> [About this task]: In the response, the entries must appear exactly as supplied.

= = = = = = =

PRRX2 (paired related homeobox 2)
Homo sapiens, ChEA3 tissue library, endocrine glands

Content: genes co-expressed with the factor in samples of this tissue

Co-expressed genes (300):
CNPY3, CYSRT1, LRRC46, DBNDD1, B4GAT1, RLN2, RAC1, TMEM109, CFAP410, C10orf95, SEC11A, C22orf46P, COXFA4L2, CTXN1, CYP2S1, SYNGR4, LRRC15, CD248, HORMAD2, TNNI3K, TP73, PRG4, DRGX, GNMT, HMGA1P3,
RP11-1072N2.2, HNRNPA3P12, AC098831.4, PCDHB17P, GARIN1B, OR8B6P, RP11-560B16.5, NOTCH3, OR13C3, HERC2P7, RPS24P17, SPO11, RPS3AP1, MTMR8, RP11-123M21.2, RP11-366M4.17, CYGB, OR3A1, RP11-138H8.4, RPL12P34, PAX3, RP13-580B18.2, PCDHB5, SLC8A3, FHP1,
ENSAP1, CCL17, OR8B7P, RP3-514P16.1, RP11-467L19.8, GABARAPL3, COMP, C3orf18, CXorf58, CREB3, RAMP2, RP11-603B24.1, CFAP210, ACTG1P19, LSR, RPL23AP62, DDX50P2, TAFA3, RANP4, DDX50, SMC1B, RPS15AP12, DNMT3L, HSPD1P11, RUNX3,
RP11-295H24.3, RP5-1107A17.2, DRC7, AL592183.1, SLC6A20, CCDC92, PHLDA3, MACROH2A2, RPL23AP28, RP11-65N13.6, DNAJC5G, DLX3, MGAT4EP, RP11-266L9.1, SPATA22, TEN1, PCDHB18P, FAUP2, RP3-399J4.2, TPI1P1, MDFI, REG3A, ENTPD2, C1QTNF5, RP11-6B6.3,
HOXD10, RPSAP18, RP11-277P12.6, RP11-129B9.1, TCP11, PALM, S100A5, CKLF-CMTM1, FMNL1, SIGIRR, NPM1P35, CH17-5A7.1, KRT19, POLL, CDC42EP5, MMP24OS, KRT17, RAD51AP2, RPS24P13, GNL1, CHI3L2, OR51E1, NFKBIL1, GNB2, KDELR1,
KLK5, RAB25, TPPP3, TRIM16, GJB3, PXDNL, AGTRAP, NEIL2, AIP, KCNK15, C3orf36, BCAT2, AC108039.1, TFEB, CCR6, CYLC2, HS1BP3, APLNR, ETV4, AC012314.1, AC012314.2, AC012314.3, AC012314.4, AC012314.5, AC012314.6,
FH, PPDPF, TTC9, AADAT, RSPO4, ANP32BP3, CLDN9, AGPAT2, PAGE2B, RPS4XP9, RP11-149F8.3, RP11-257K9.8, EGLN3, PDLIM4, TNFSF12, S100A6, RP11-349N19.2, FAM89B, SUGT1P2, F8A1, RBM8B, RPL6P25, CST6, TPM3P9, TRDJ2,
LAMB4, EEFSEC, EIF5B, RP11-307L3.2, CD207, ZDHHC22, RP11-567M21.3, STK11, ACSM6, CNN1, LINGO1, AC115617.2, PSMC1P5, TMEM39A, CLIP3, FOXS1, CITED4, NHERF2, SHC1P2, MXRA8, EFHD1, AP1M2, CAPNS1, SHKBP1, PPP1R1B,
SLC22A3, ALOX15B, NENF, SYCE1L, COX4I2, TMEM98, TMEM238, ZNF524, AL928654.7, RP11-216M21.4, RP11-1212A22.4, ZBTB42, LAD1, LOC401913, MPND, SVOP, SCGB3A1, REEP1, IGFBP6, CHMP4B, HEBP2, AEBP1, RCN3, HCN4, RAB11B,
UBTFL9, AC008686.1, RP11-177B4.1, HORMAD1, NAPRT, FZD10, PRSS8, BACH2, MUC1, TIMP1, BEST2, CACNG2, PPP1R11, RASD2, PRKCSH, H2AC1, POLR3H, B3GALT6, RNF135, PTPA, APOBEC3G, UBE2QL1, FAAP20, MCTS2, HRAS,
ANKRD65, VAMP8, CRIP2, TNIP2, SLC9A3, AXDND1, TMC4, PRAME, EFEMP2, RPL23AP24, INO80B-WBP1, PHYHD1, SFRP2, DDAH2, AL360294.1, FBXL16, REN, DNAJC21, MIR1915HG, KLK11, NES, PTMS, TRIR, CST5, LCN6,
CST1, ITGB4, ZNF354C, FKBP8, CENPB, FBXO45, NAALADL1, FHIT, TERB1, CPTP, PRKAR1B, ERP27, CRYGN, LUZP4, TEN1-CDK3, ZNF865, ARHGAP42P5, DLX1, SPINT1, KLK7, TBX6, CAPN1, TMPRSS6, SERPINA1, IRX2-DT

= = = = = = =

> [Output of the task]:
PRRX2 (paired related homeobox 2)
Homo sapiens, ChEA3 tissue library, endocrine glands

Content: genes co-expressed with the factor in samples of this tissue

Co-expressed genes (300):
CNPY3, CYSRT1, LRRC46, DBNDD1, B4GAT1, RLN2, RAC1, TMEM109, CFAP410, C10orf95, SEC11A, C22orf46P, COXFA4L2, CTXN1, CYP2S1, SYNGR4, LRRC15, CD248, HORMAD2, TNNI3K, TP73, PRG4, DRGX, GNMT, HMGA1P3,
RP11-1072N2.2, HNRNPA3P12, AC098831.4, PCDHB17P, GARIN1B, OR8B6P, RP11-560B16.5, NOTCH3, OR13C3, HERC2P7, RPS24P17, SPO11, RPS3AP1, MTMR8, RP11-123M21.2, RP11-366M4.17, CYGB, OR3A1, RP11-138H8.4, RPL12P34, PAX3, RP13-580B18.2, PCDHB5, SLC8A3, FHP1,
ENSAP1, CCL17, OR8B7P, RP3-514P16.1, RP11-467L19.8, GABARAPL3, COMP, C3orf18, CXorf58, CREB3, RAMP2, RP11-603B24.1, CFAP210, ACTG1P19, LSR, RPL23AP62, DDX50P2, TAFA3, RANP4, DDX50, SMC1B, RPS15AP12, DNMT3L, HSPD1P11, RUNX3,
RP11-295H24.3, RP5-1107A17.2, DRC7, AL592183.1, SLC6A20, CCDC92, PHLDA3, MACROH2A2, RPL23AP28, RP11-65N13.6, DNAJC5G, DLX3, MGAT4EP, RP11-266L9.1, SPATA22, TEN1, PCDHB18P, FAUP2, RP3-399J4.2, TPI1P1, MDFI, REG3A, ENTPD2, C1QTNF5, RP11-6B6.3,
HOXD10, RPSAP18, RP11-277P12.6, RP11-129B9.1, TCP11, PALM, S100A5, CKLF-CMTM1, FMNL1, SIGIRR, NPM1P35, CH17-5A7.1, KRT19, POLL, CDC42EP5, MMP24OS, KRT17, RAD51AP2, RPS24P13, GNL1, CHI3L2, OR51E1, NFKBIL1, GNB2, KDELR1,
KLK5, RAB25, TPPP3, TRIM16, GJB3, PXDNL, AGTRAP, NEIL2, AIP, KCNK15, C3orf36, BCAT2, AC108039.1, TFEB, CCR6, CYLC2, HS1BP3, APLNR, ETV4, AC012314.1, AC012314.2, AC012314.3, AC012314.4, AC012314.5, AC012314.6,
FH, PPDPF, TTC9, AADAT, RSPO4, ANP32BP3, CLDN9, AGPAT2, PAGE2B, RPS4XP9, RP11-149F8.3, RP11-257K9.8, EGLN3, PDLIM4, TNFSF12, S100A6, RP11-349N19.2, FAM89B, SUGT1P2, F8A1, RBM8B, RPL6P25, CST6, TPM3P9, TRDJ2,
LAMB4, EEFSEC, EIF5B, RP11-307L3.2, CD207, ZDHHC22, RP11-567M21.3, STK11, ACSM6, CNN1, LINGO1, AC115617.2, PSMC1P5, TMEM39A, CLIP3, FOXS1, CITED4, NHERF2, SHC1P2, MXRA8, EFHD1, AP1M2, CAPNS1, SHKBP1, PPP1R1B,
SLC22A3, ALOX15B, NENF, SYCE1L, COX4I2, TMEM98, TMEM238, ZNF524, AL928654.7, RP11-216M21.4, RP11-1212A22.4, ZBTB42, LAD1, LOC401913, MPND, SVOP, SCGB3A1, REEP1, IGFBP6, CHMP4B, HEBP2, AEBP1, RCN3, HCN4, RAB11B,
UBTFL9, AC008686.1, RP11-177B4.1, HORMAD1, NAPRT, FZD10, PRSS8, BACH2, MUC1, TIMP1, BEST2, CACNG2, PPP1R11, RASD2, PRKCSH, H2AC1, POLR3H, B3GALT6, RNF135, PTPA, APOBEC3G, UBE2QL1, FAAP20, MCTS2, HRAS,
ANKRD65, VAMP8, CRIP2, TNIP2, SLC9A3, AXDND1, TMC4, PRAME, EFEMP2, RPL23AP24, INO80B-WBP1, PHYHD1, SFRP2, DDAH2, AL360294.1, FBXL16, REN, DNAJC21, MIR1915HG, KLK11, NES, PTMS, TRIR, CST5, LCN6,
CST1, ITGB4, ZNF354C, FKBP8, CENPB, FBXO45, NAALADL1, FHIT, TERB1, CPTP, PRKAR1B, ERP27, CRYGN, LUZP4, TEN1-CDK3, ZNF865, ARHGAP42P5, DLX1, SPINT1, KLK7, TBX6, CAPN1, TMPRSS6, SERPINA1, IRX2-DT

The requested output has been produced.